Sunday, October 9th, 2011

A letter from Commodore Business Machines, or Harry Copperman was no Steve Jobs

On June 1, 1989, Harry Copperman, President/COO of Commodore Business Machines, wrote me a letter.
Going through some old boxes today I came across a letter I received in 1989 but didn’t remember, a letter from the President of Commodore Business Machines that was in response to a letter that I’d written but had long since forgotten.

It’s rather apropos that I came across this letter this week of all weeks given how everyone is remembering Steve Jobs, their connections to him, however tenuous, and the development of Apple Computer and the Macintosh. This blog post, however, is only tangentially about Steve Jobs. In my long-time job, starting in 1983, for a publishing company, I did work with Macintosh computers including some original Macs and lots of Macintosh Pluses and Mac SEs and Mac PowerBooks and Mac IIs and iMacs and G3s and more. However, although I did have various company-owned Macintoshes assigned for my use over the years, I never owned a Macintosh personally. Sacrilege, I know!

The first computer I ever owned was a Commodore Amiga 1000
The first computer I ever owned
was an Amiga 1000.
No, the first computer I purchased with my own money was none other than a Commodore Amiga. (The first microcomputer I used on a regular basis was my mother’s Osborne 1.) I wasn’t a Mac fanboy in the 1980s, but I sure was an Amiga fanboy.
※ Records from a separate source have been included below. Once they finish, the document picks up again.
NADH pyrophosphatase activity
Macaca mulatta, Gene Ontology annotations

Catalysis of the reaction: NADH + H2O = AMP + NMNH + 2 H+.

Identifier: GO:0035529
Synonyms: NADH diphosphatase activity; NADH pyrophosphohydrolase activity
Parent terms: is a dinucleotide phosphatase activity
Aspect: molecular function
Evidence codes: IBA biological aspect of ancestor; IEA electronic annotation

Genes annotated directly (4):
- FLAD1 (flavin adenine dinucleotide synthetase 1): enables, IEA
- NUDT12 (nudix hydrolase 12): enables, IBA; IEA
- NUDT6 (nudix hydrolase 6): enables, IBA; IEA
- SELENOO (selenoprotein O): enables, IEA
Gene set: BL2262 (DOCK9)
Species: Homo sapiens
Database: Harmonizome dataset NURSA Protein Complexes
Set type: protein complex
Association: protein-protein complex associations by identification of protein in complex recovered using IP-MS
Measurement: protein complex by immuno-precipitation followed by mass spectrometry

Genes (244):
ABCF1, ACTB, ACTC1, ACTG1, ACTG2, ALDH3B1, ALYREF, AMY1B, ANXA2, ATXN1, ATXN1L, BRIX1, C17orf75, CAPZB, CCP110, CCT4, CDC5L, CDK5RAP2, CDK9, CEP170, CEP97, CHAMP1, CIC, CKAP5, CLASP1,
CLASP2, CSTA, DCD, DDB1, DDX19A, DDX23, DDX46, DDX52, DHX9, DIDO1, DLST, DNM2, DOCK11, DOCK7, DOCK9, DSP, EEF1A1, EEF1A2, EFTUD2, EIF2S1, EIF3H, EIF4A1, EIF4A2, EIF4A3, EIF4G1,
EIF4G3, ELOA, EML3, EPRS1, EPS15, EXOSC10, EXOSC6, EXOSC8, FAM91A1, FEN1, FLNA, FTH1, FYCO1, GLI1, GTF2I, GTF3C1, H1-1, H1-3, H2AC8, H2BC10, HCFC1, HDAC1, HLTF, HMG20B, HNRNPA1,
HNRNPA2B1, HNRNPA3, HNRNPAB, HNRNPD, HNRNPK, HNRNPM, HNRNPR, HNRNPU, HRNR, HSP90AA1, HSP90AB1, HSPA1B, HSPA1L, HSPA2, HSPA5, HSPA6, HSPA8, HSPB1, IGFBP3, ILF2, ILF3, KDM1A, KIF23, KPNA2, KPNB1,
LDHA, LMNA, LOC283440, LRCH1, LUC7L3, MAGED2, MATR3, MDC1, MIA2, MKI67, MLH1, MUC6, MYH4, MYO10, NACA, NAT10, NDRG1, NFX1, NIFK, NISCH, NOLC1, NOM1, NPM1, NSD2, NSMCE3,
NUCLEOLIN, NUMA1, OGDH, PABPC1, PABPC1L, PABPC3, PABPC4, PABPC4L, PARP1, PCBP1, PCBP2, PCNA, PDHB, PDHX, PHF21A, PHF3, PHF6, PHF8, PHGDH, PMS1, POGZ, PRDX1, PRH2, PRKAR2A, PRKDC,
PRPF40A, PRPF6, RABEP2, RABEPK, RACGAP1, RAD51AP1, RAN, RANBP2, RANGAP1, RARS1, RAVER1, RBM15, RBM25, RBM43, RBMX, RBMXL1, RFC1, RFC2, RFC3, RFC4, RFC5, RGPD3, RIF1, RPL10A, RPL19,
RPL4, RPL5, RPL6, RPL7, RPLP0, RPS13, RPS14, RPS2, RPS3, RPS3A, RPS6, RPS8, SART1, SART3, SCAF11, SEC16A, SEPTIN2, SEPTIN7, SEPTIN9, SF3B2, SFPQ, SLTM, SMARCA4, SMARCA5, SMARCC2,
SMCHD1, SNRNP200, SNRPA, SP1, SPECC1L, SQSTM1, SRFBP1, SRP14, SYNCRIP, TANK, TARDBP, TBK1, TBL1XR1, TBL3, TFDP2, TKT, TOP1, TOP2A, TOP2B, TPD52, TPI1, TPR, TRIM21, TRIM28, TUBA1B,
TUBA1C, TUBA3E, TUBA4A, TUBB, TUBB2A, TUBB3, TUBB4B, TUBB6, U2AF1, U2AF2, VIM, WASHC1, WASHC2A, WASHC2C, WIZ, YBX1, YWHAG, ZFR, ZNF833P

Amigas were better than Atari STs and IBM PCs and Macintoshes. Amigas ruled!

Except that they didn’t. They should have. For less than the cost of a Macintosh (around $1,600 including color monitor, compared to around $2,500 for a Mac) an Amiga provided sophisticated color graphics and stereo sound and true multitasking. But the folks running Commodore failed miserably at marketing their wonderful computer, which is why few people today remember the Amiga. I could go into all the ways Amigas were better than Macs and PCs, but that’d be rather pointless given that Amigas failed and Commodore died — if you are interested, see this 1994 eulogy for Commodore and the Amiga from BYTE magazine subtitled, “A look at an innovative computer industry pioneer, whose achievements have been largely forgotten.”

I don’t remember what I wrote to Harry Copperman, but re-reading his response to me, it seems I was complaining about Commodore’s failure to get more companies to develop business software for the Amiga. Amigas did become somewhat successful in the specialized niche of video processing, but that niche was small in comparison to the larger but still fairly small foothold in corporate America carved out by Apple for Macintosh (really succeeding for years only in publishing). Macs at least had Microsoft Office (bet you didn’t know that Microsoft Excel was released first on the Mac, did you?). I suppose I could have written, “Harry Copperman, why can’t you be more like Steve Jobs?”

Except Harry Copperman, bless his heart, couldn’t, which is why you’ve neve heard of him and why, unlike Steve Jobs, he doesn’t even have a Wikipedia entry. But because I’m a pack rat and kept his letter from 22 years ago, Harry Copperman does get this blog post on my obscure blog, for whatever that’s worth.